According to the method for supplying power to a non-contact IC card of the present invention, the effect that the life and reliability of operation of the non-contact IC card can be improved can be obtained.

According to the power supply method for a non-contact IC card of the present invention, it is possible to use various non-contact IC cards having different power consumption.

Further, according to the non-contact IC card reader / writer of the present invention, it is possible to reduce the power consumption of the non-contact IC card reader / writer and to reduce the heat generated by the non-contact IC card.

According to the non-contact IC card reader / writer of the present invention, it is possible to improve the life and operation reliability of the non-contact IC card.

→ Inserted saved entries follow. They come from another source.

Curated chemical-gene interactions, Comparative Toxicogenomics Database
Organism: Aphis gossypii

Effects on cell and tissue processes:
- [spirotetramat results in decreased response to insecticide] which results in decreased susceptibility to the compound, in Tissues (PMID 28456311)

Compound: methidathion (MeSH C005828)
enabled by rela Drer
GO-CAM causal activity model. Organism: Danio rerio.

Steps, upstream to downstream:
1. activity of rela [PMID 32321758]
   is causally upstream of or within defense response to virus [PMID 32321758]
2. activity of rela [PMID 32321758]
   is causally upstream of or within step 3 (positive regulation of DNA-templated transcription) [PMID 32321758]
3. positive regulation of DNA-templated transcription
   part of: defense response to virus [PMID 32321758]

Gene products: rela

According to the non-contact IC card reader / writer of the present invention, it is possible to use various non-contact IC cards having different power consumption.

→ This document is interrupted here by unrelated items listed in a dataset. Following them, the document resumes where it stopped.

Prolactin signaling pathway
Signed signalling graph, receptors to effectors. Organism: Homo sapiens.
Genes (72): AKT1, AKT2, AKT3, CCND1, CCND2, CGA, CISH, CSN2, CYP17A1, ELF5, ESR1, ESR2, FOS, FOXO3, GALT, GCK, GRB2, GSK3B, HRAS, INS, IRF1, JAK2, KRAS, LHB, LHCGR, MAP2K1, MAP2K2, MAPK1, MAPK10, MAPK11, MAPK12, MAPK13, MAPK14, MAPK3, MAPK8, MAPK9, NFKB1, NRAS, PIK3CA, PIK3CB, PIK3CD, PIK3CG, PIK3R1, PIK3R2, PIK3R3, PIK3R5, PRL, PRLR, RAF1, RELA, SHC1, SHC2, SHC3, SHC4, SLC2A2, SOCS1, SOCS2, SOCS3, SOCS4, SOCS5, SOCS6, SOCS7, SOS1, SOS2, SRC, STAT1, STAT3, STAT5A, STAT5B, TH, TNFRSF11A, TNFSF11

- SOCS4 (any of SOCS4, SOCS7, SOCS1, SOCS2, SOCS3, SOCS6, SOCS5) inhibits (-) JAK2; STAT1
- PRL activates (+) PRLR
- PRLR activates (+) JAK2
- JAK2 activates (+) SHC2
- SHC2 (any of SHC2, SHC4, SHC3, SHC1) activates (+) GRB2; SRC
- SRC activates (+) PIK3R5
- PIK3R5 (any of PIK3R5, PIK3CA, PIK3CB, PIK3CD, PIK3CG, PIK3R1, PIK3R2, PIK3R3) activates (+) 1-phosphatidyl-1D-myo-inositol 3,4,5-trisphosphate
- 1-phosphatidyl-1D-myo-inositol 3,4,5-trisphosphate activates (+) AKT3
- AKT3 (any of AKT3, AKT1, AKT2) inhibits (-) FOXO3
- FOXO3 activates (+) GALT
- GALT activates (+) Galactose metabolism
- CGA (any of CGA, LHB) activates (+) LHCGR
- LHCGR activates (+) CYP17A1
- CYP17A1 activates (+) Steroidogenesis
- TNFSF11 activates (+) TNFRSF11A
- TNFRSF11A activates (+) NFKB1
- NFKB1 (any of NFKB1, RELA) activates (+) CCND1
- CCND1 activates (+) Cell division
- STAT1 (any of STAT1, STAT3, STAT5A, STAT5B) activates (+) CSN2; ELF5; CISH; TNFSF11; IRF1; TH; PRLR; SLC2A2; GCK; INS; CCND2; LHCGR; ESR1; CCND1
- ESR1 (any of ESR1, ESR2) activates (+) Transcription regulation
- CCND2 activates (+) Cell division
- INS activates (+) Carbohydrate metabolism
- GCK activates (+) Innate immunity
- SLC2A2 activates (+) Sugar transport
- TH activates (+) Catecholamine biosynthesis
- IRF1 activates (+) Innate immunity
- CISH inhibits (-) PRLR
- JAK2 activates (+) STAT1; SHC2
- SHC2 (any of SHC2, SHC4, SHC3, SHC1) activates (+) SRC; GRB2
- GRB2 activates (+) SOS1
- SOS1 (any of SOS1, SOS2) activates (+) HRAS
- HRAS (any of HRAS, KRAS, NRAS) activates (+) MAPK8; RAF1
- RAF1 activates (+) 1-phosphatidyl-1D-myo-inositol 3,4,5-trisphosphate; PIK3R5; MAP2K1
- MAP2K1 (any of MAP2K1, MAP2K2) activates (+) MAPK1
- MAPK8 (any of MAPK8, MAPK9, MAPK10) activates (+) MAPK14
- MAPK14 (any of MAPK14, MAPK11, MAPK13, MAPK12) activates (+) MAPK1
- MAPK1 (any of MAPK1, MAPK3) activates (+) FOS
- FOS activates (+) CCND1
- AKT3 (any of AKT3, AKT1, AKT2) inhibits (-) GSK3B
- GSK3B inhibits (-) CCND1
- ELF5 activates (+) Transcription regulation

[Brief description of the drawings]

FIG. 1 is a conceptual diagram showing an example of a configuration of an IC card system including a non-contact IC card reader / writer and a non-contact IC card for implementing a non-contact IC card power supply method according to an embodiment of the present invention. .

FIG. 2 is a circuit diagram illustrating a part of a non-contact IC card reader / writer according to an embodiment of the present invention in more detail;

FIG. 3 is a diagram showing an example of the operation of a non-contact IC card reader / writer according to an embodiment of the present invention.

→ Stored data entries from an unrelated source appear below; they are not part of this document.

Enzyme: CSK (C-terminal Src kinase)
Organism: Homo sapiens
Source: iPTMnet

Substrates (phosphorylation sites) (21):
- RGS16 (regulator of G protein signaling 16): Y168 (HPRD); PMID 11602604, 12588871
- MUC1 (mucin 1, cell surface associated): Y1229 (UniProt); PMID 11152665
- RIPK2 (receptor interacting serine/threonine kinase 2): Y381 (UniProt); PMID 21887730
- CSK (C-terminal Src kinase): Y304 (HPRD); Y304 (neXtProt); Y416 (UniProt); PMID 9148770, 1945408
- LCK (LCK proto-oncogene, Src family tyrosine kinase): Y505 (HPRD); Y505 (SIGNOR); Y505 (UniProt); PMID 12485116, 15144186, 16497976, 18691976, 19901323, 1639064, 15592455
- FRK (fyn related Src family tyrosine kinase): Y497 (neXtProt); PMID 7696183
- EEF2 (eukaryotic translation elongation factor 2): Y265 (UniProt); Y373 (UniProt); PMID 24648518
- YES1 (YES proto-oncogene 1, Src family tyrosine kinase): Y537 (UniProt); PMID 18691976
- JUN (Jun proto-oncogene, AP-1 transcription factor subunit): Y170 (RLIMS-P); Y26 (RLIMS-P); PMID 16740711, 19818398
- SRC (SRC proto-oncogene, non-receptor tyrosine kinase): Y530 (HPRD); Y530 (neXtProt); Y530 (SIGNOR); Y530 (UniProt); PMID 12387813, 12468645, 7678701, 9208935, 11007774, 17855352, 18614016, 19307596
- PECAM1 (platelet and endothelial cell adhesion molecule 1): Y713 (neXtProt); PMID 9624175
- GSN (gelsolin): Y358 (HPRD); Y35 (HPRD); Y414 (HPRD); Y552 (HPRD); Y600 (HPRD); PMID 10210201
- HCK (HCK proto-oncogene, Src family tyrosine kinase): Y522 (HPRD); PMID 11976726
- MAPK15 (mitogen-activated protein kinase 15): T175 (HPRD); Y177 (HPRD); PMID 11875070
- PTPRC (protein tyrosine phosphatase receptor type C): Y1218 (SIGNOR); PMID 7507203
- FYN (FYN proto-oncogene, Src family tyrosine kinase): Y531 (HPRD); Y528 (HPRD); Y476 (HPRD); Y531 (UniProt); PMID 18691976, 1985196, 1699196
- PIP5K1C (phosphatidylinositol-4-phosphate 5-kinase type 1 gamma): Y649 (UniProt); PMID 15738269
- PXN (paxillin): Y40 (HPRD); Y88 (HPRD); PMID 11695992, 17389395, 18707149
- AR (androgen receptor): Y225 (UniProt); Y269 (UniProt); Y309 (UniProt); Y348 (UniProt); Y359 (UniProt); Y364 (UniProt); Y365 (UniProt); Y395 (UniProt); Y535 (UniProt); Y552 (UniProt); Y916 (UniProt); PMID 17045208
- FGR (FGR proto-oncogene, Src family tyrosine kinase): Y523 (HPRD); Y523 (neXtProt); PMID 7515063, 8612628
- LYN (LYN proto-oncogene, Src family tyrosine kinase): Y508 (HPRD); Y508 (neXtProt); Y508 (SIGNOR); Y508 (UniProt); PMID 16497976, 18452278, 18669648, 18691976, 19651622, 19901323, 20068231, 8612628, 1722201, 7935444, 15626731, 15592455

FIG. 4 is a flowchart illustrating an example of an operation of a non-contact IC card reader / writer according to an embodiment of the present invention.

[Explanation of symbols]

 DESCRIPTION OF SYMBOLS 10 Non-contact IC card reader / writer 11 Signal source 11a AC signal 11b AC signal 12 Output voltage switching circuit (power switching means) 13 Amplifying circuit 13a Phase modulation circuit 13b Transmission amplifier 13c Demodulation circuit 14 Coil 15 Microcomputer (Control means) 15a Transmission data 15b Received data 16 Memory 16a Control program (control logic) 20 Non-contact IC card 21 Coil 22 Power supply circuit 23 Internal circuit 23a Transmission data 23b Received data 24 Load modulation circuit 25 Demodulation circuit 121 Resistance 122 Resistance 123 Transistor 124 Resistance 125 Resistance 126 Transistor 127 Resistance A, B Control signal

Claims (4)

[Claims] 1. A non-contact IC card power supply method for supplying power by inductive coupling from a non-contact IC card reader / writer to a non-contact IC card having no built-in power supply, the method comprising: The non-contact IC
The contactless I while changing the power supplied to the card.
The presence or absence of the initial response from the C card is monitored, and the non-contact IC is set based on the set value of the power at the time when the initial response is obtained.
A power supply method for a non-contact IC card, which comprises operating the card. 2. The non-contact IC card according to claim 1, wherein the power supplied from the non-contact IC card reader / writer to the non-contact IC card is increased stepwise. Monitoring the presence or absence of an initial response from the non-contact IC card, and operating the non-contact IC card at the set value of the power at the time when the initial response is obtained. 3. The non-contact IC card which does not have a built-in power supply is supplied with electric power by inductive coupling, so that
What is claimed is: 1. A non-contact IC card reader / writer for performing data communication with a C card, comprising: a power switching unit for changing a value of the power supplied to the non-contact IC card; A non-contact IC card reader / writer, comprising: control means for determining the set value of the power to be supplied to the non-contact IC card by controlling the power switching means according to the presence or absence. 4. The non-contact IC card reader / writer according to claim 3, wherein the control means controls the power switching means to increase the value of the power supplied to the non-contact IC card in a stepwise manner. And control logic for performing the data communication with the non-contact IC card while operating the non-contact IC card at the set value of the power when the initial response is obtained from the non-contact IC card. A non-contact IC card reader / writer.